WDR70, KLHDC1, C1D, GOLGA7, PCGF1, IGFALS, COPS8, GABBR2, CDC42, USP33, WDR25, ABHD5, RHOF, GTF2F2, FRMD8, KCNA7, LNX1, SNX29, SURF2, SLC45A4, FGD6, PEG10, FCGRT, EPB41L4A, MRPL30,
KLHL2, ZKSCAN3, KCNK3, SMC5, KDSR, RNF222, MRPL43, MED8, SLC39A10, SPOUT1, FBXW8, ARID2, ZNF443, ATP1A2, ARSB, RFXANK, SUSD1, SON, UQCRH, FAM110B, NRIP1, CD82, TEKT2, SMAD4, CGGBP1,
ACP6, SPATA4, TECTB, SLC2A13, EEF2K, SCLT1, TMEM43, CPT1A, GLDC, EIF1AX, KATNIP, MUL1, SLC14A2, GOT1, ADRM1, CTH, RPS6KB1, TTLL10, BAZ2B, WDR41, TRPV1, MAGEB3, FCF1, VPS13B, KIF21A,
SF3B3, SLC22A20P, KBTBD11, NSMAF, APP, SART3, FBXO36, MORC3, PIM3, SECISBP2L, CALHM6, MST1, SFTPB, GLG1, SDCBP, RBFOX2, DDX39A, POLE4, XPC, SMAD6, RAB20, PLTP, SLC25A25, ZNF32, MRPS23,
RAD50, TOMM6, LARGE1, PIGV, RTL5, FZD2, CCT8, PITPNB, LRRC36, TMEM72, PBX1, SEMA3F, FASTKD3, SLC22A2, DHCR7, CRYAA, PPP2R2D, CDC6, TCF7L1, ZFAT, CISH, IL6R, TMA7, IQSEC1, RNU12,
PTRH2, GNAT3, ZNF281, BCL2L1, NDUFS4, REC114, MACROH2A1, ANKRD17, EMC7, TNPO1, PRSS22, THBS2, CCSER2, SACK1F, IFT27, SERPINE1, FAM227A, DYNC2I2, NT5E, PEX2, EEF1E1, NALF1, ZNF516, SNHG10, ZFP90,
ADGRL3, PHLDA1, MSTO1, SH2D3C, ALDOA, RDH16, CASTOR2, KRAS, PAICS, NUP205, PUS3, SH3GLB1, UTS2R, CSTPP1, LRCH1, TM9SF2, TCTN2, PDS5A, MIR23A, ATP5F1A, ACBD5, NADK, HSDL2, BATF3, SETD4,
PBRM1, TBC1D9, TBC1D4, GSR, TMCC3, MYL10, TIMM21, SPICE1, STRAP, CYB5R3, ZNF563, PIF1, CHAD, POLR1C, SPR, ARHGEF28, ADCY7, TCHP, RPL31, VTI1A, LY9, EBF2, ATP8B1, ERF, VAC14,
SCD, IFNAR2, DDHD2, ARL8B, ID1, ALKBH5, NIBAN1, KLF10, TMEM106C, MLYCD, TMEM242, SARAF, CEP170, SCP2, ARCN1, PRDM11, ZYG11A, GCHFR, DLX2, SCEL, CCDC54, RUNX2, MTF2, COX11, TRA2B,
TUBA1C, EIF3A, WDR4, CCR2, WIZ, PHLPP1, MSRA, MGST3, PDCL2, ETS2, KCNN1, CCNT1, ANKS1A, TCP11, HSPA13, SORBS1, TNS1, MIR26B, CXCL9, AMT, TPRG1, RHO, DGKD, TOP2B, PALMD,
TLL1, APOBEC4, MGLL, GRB2, KCTD2, IFNA13, ADGRA2, RMDN2, ACAD8, RAD51B, SOD2, ATP6V0E1, IL17F, XXYLT1, EIF2B2, B3GNT4, CAV2, SLC33A1, PICALM, FADS1, C9orf40, TNIK, SP140, UBE2Q1, FKBP5,
FAT4, KLHDC9, MIMS1, MAPKBP1, C11orf86, USP48, TMIGD1, EMC6, SETD5, NR1H3, C3, SENP3, SLC35B1, EBF1, HDHD5, SERINC3, TESMIN, NAT10, PAFAH2, CFI, GCSH, TEX44, SBK2, CSDE1, CANX,
ADD1, PLEKHO2, GARRE1, NPC1, TSPAN33, ANO6, LEKR1, ENOX1, AZIN1, MLPH, SLC22A1, BCAT1, ZBTB34, BIN3, CD81, SRF, WNT8B, STK10, NUDT1, TBCD, VSTM2L, FABP9, TWIST1, ATG5, MTHFSD,
EDC4, YTHDF1, SYNPO, NOS3, ECI1, FKBP10, FZD1, POLR1E, RAB19, CEBPB, RMI1, TRMT2A, TRAPPC13, SLC22A23, LIPC, PSAP, FBXO16, EPS8, PGM1, ACE, HEATR3, CNTNAP2, RNF180, CD244, ELP6,
SGK1, AP3S1, MRPL45, MLANA, NTMT2, ALS2, CHRNE, ANKH, ISOC2, ABCE1, SLC8A1, FFAR4, PKD1L2, OCLN, ERCC5, DST, CD47, MRPL9, MNT, TSEN54, TMBIM6, DNTTIP1, SEC22A, GRAMD1A, MAU2,
NUF2, BMAL2, ABCD3, CDC42BPB, RIMS4, CCDC59, NT5C2, RABL6, LSM7, EPCIP, EIF4A2, SNAP47, ACADL, CDHR2, HSPA4L, MINK1, DNAJC7, IMPA1, EIF5B, SNORD73B, BFAR, AMOTL1, ATP6V0A4, MAF, YWHAZ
____________
TASK DIRECTIONS:
From the first line through the last, repeat the entries exactly.

TASK RESULT:
WDR70, KLHDC1, C1D, GOLGA7, PCGF1, IGFALS, COPS8, GABBR2, CDC42, USP33, WDR25, ABHD5, RHOF, GTF2F2, FRMD8, KCNA7, LNX1, SNX29, SURF2, SLC45A4, FGD6, PEG10, FCGRT, EPB41L4A, MRPL30,
KLHL2, ZKSCAN3, KCNK3, SMC5, KDSR, RNF222, MRPL43, MED8, SLC39A10, SPOUT1, FBXW8, ARID2, ZNF443, ATP1A2, ARSB, RFXANK, SUSD1, SON, UQCRH, FAM110B, NRIP1, CD82, TEKT2, SMAD4, CGGBP1,
ACP6, SPATA4, TECTB, SLC2A13, EEF2K, SCLT1, TMEM43, CPT1A, GLDC, EIF1AX, KATNIP, MUL1, SLC14A2, GOT1, ADRM1, CTH, RPS6KB1, TTLL10, BAZ2B, WDR41, TRPV1, MAGEB3, FCF1, VPS13B, KIF21A,
SF3B3, SLC22A20P, KBTBD11, NSMAF, APP, SART3, FBXO36, MORC3, PIM3, SECISBP2L, CALHM6, MST1, SFTPB, GLG1, SDCBP, RBFOX2, DDX39A, POLE4, XPC, SMAD6, RAB20, PLTP, SLC25A25, ZNF32, MRPS23,
RAD50, TOMM6, LARGE1, PIGV, RTL5, FZD2, CCT8, PITPNB, LRRC36, TMEM72, PBX1, SEMA3F, FASTKD3, SLC22A2, DHCR7, CRYAA, PPP2R2D, CDC6, TCF7L1, ZFAT, CISH, IL6R, TMA7, IQSEC1, RNU12,
PTRH2, GNAT3, ZNF281, BCL2L1, NDUFS4, REC114, MACROH2A1, ANKRD17, EMC7, TNPO1, PRSS22, THBS2, CCSER2, SACK1F, IFT27, SERPINE1, FAM227A, DYNC2I2, NT5E, PEX2, EEF1E1, NALF1, ZNF516, SNHG10, ZFP90,
ADGRL3, PHLDA1, MSTO1, SH2D3C, ALDOA, RDH16, CASTOR2, KRAS, PAICS, NUP205, PUS3, SH3GLB1, UTS2R, CSTPP1, LRCH1, TM9SF2, TCTN2, PDS5A, MIR23A, ATP5F1A, ACBD5, NADK, HSDL2, BATF3, SETD4,
PBRM1, TBC1D9, TBC1D4, GSR, TMCC3, MYL10, TIMM21, SPICE1, STRAP, CYB5R3, ZNF563, PIF1, CHAD, POLR1C, SPR, ARHGEF28, ADCY7, TCHP, RPL31, VTI1A, LY9, EBF2, ATP8B1, ERF, VAC14,
SCD, IFNAR2, DDHD2, ARL8B, ID1, ALKBH5, NIBAN1, KLF10, TMEM106C, MLYCD, TMEM242, SARAF, CEP170, SCP2, ARCN1, PRDM11, ZYG11A, GCHFR, DLX2, SCEL, CCDC54, RUNX2, MTF2, COX11, TRA2B,
TUBA1C, EIF3A, WDR4, CCR2, WIZ, PHLPP1, MSRA, MGST3, PDCL2, ETS2, KCNN1, CCNT1, ANKS1A, TCP11, HSPA13, SORBS1, TNS1, MIR26B, CXCL9, AMT, TPRG1, RHO, DGKD, TOP2B, PALMD,
TLL1, APOBEC4, MGLL, GRB2, KCTD2, IFNA13, ADGRA2, RMDN2, ACAD8, RAD51B, SOD2, ATP6V0E1, IL17F, XXYLT1, EIF2B2, B3GNT4, CAV2, SLC33A1, PICALM, FADS1, C9orf40, TNIK, SP140, UBE2Q1, FKBP5,
FAT4, KLHDC9, MIMS1, MAPKBP1, C11orf86, USP48, TMIGD1, EMC6, SETD5, NR1H3, C3, SENP3, SLC35B1, EBF1, HDHD5, SERINC3, TESMIN, NAT10, PAFAH2, CFI, GCSH, TEX44, SBK2, CSDE1, CANX,
ADD1, PLEKHO2, GARRE1, NPC1, TSPAN33, ANO6, LEKR1, ENOX1, AZIN1, MLPH, SLC22A1, BCAT1, ZBTB34, BIN3, CD81, SRF, WNT8B, STK10, NUDT1, TBCD, VSTM2L, FABP9, TWIST1, ATG5, MTHFSD,
EDC4, YTHDF1, SYNPO, NOS3, ECI1, FKBP10, FZD1, POLR1E, RAB19, CEBPB, RMI1, TRMT2A, TRAPPC13, SLC22A23, LIPC, PSAP, FBXO16, EPS8, PGM1, ACE, HEATR3, CNTNAP2, RNF180, CD244, ELP6,
SGK1, AP3S1, MRPL45, MLANA, NTMT2, ALS2, CHRNE, ANKH, ISOC2, ABCE1, SLC8A1, FFAR4, PKD1L2, OCLN, ERCC5, DST, CD47, MRPL9, MNT, TSEN54, TMBIM6, DNTTIP1, SEC22A, GRAMD1A, MAU2,
NUF2, BMAL2, ABCD3, CDC42BPB, RIMS4, CCDC59, NT5C2, RABL6, LSM7, EPCIP, EIF4A2, SNAP47, ACADL, CDHR2, HSPA4L, MINK1, DNAJC7, IMPA1, EIF5B, SNORD73B, BFAR, AMOTL1, ATP6V0A4, MAF, YWHAZ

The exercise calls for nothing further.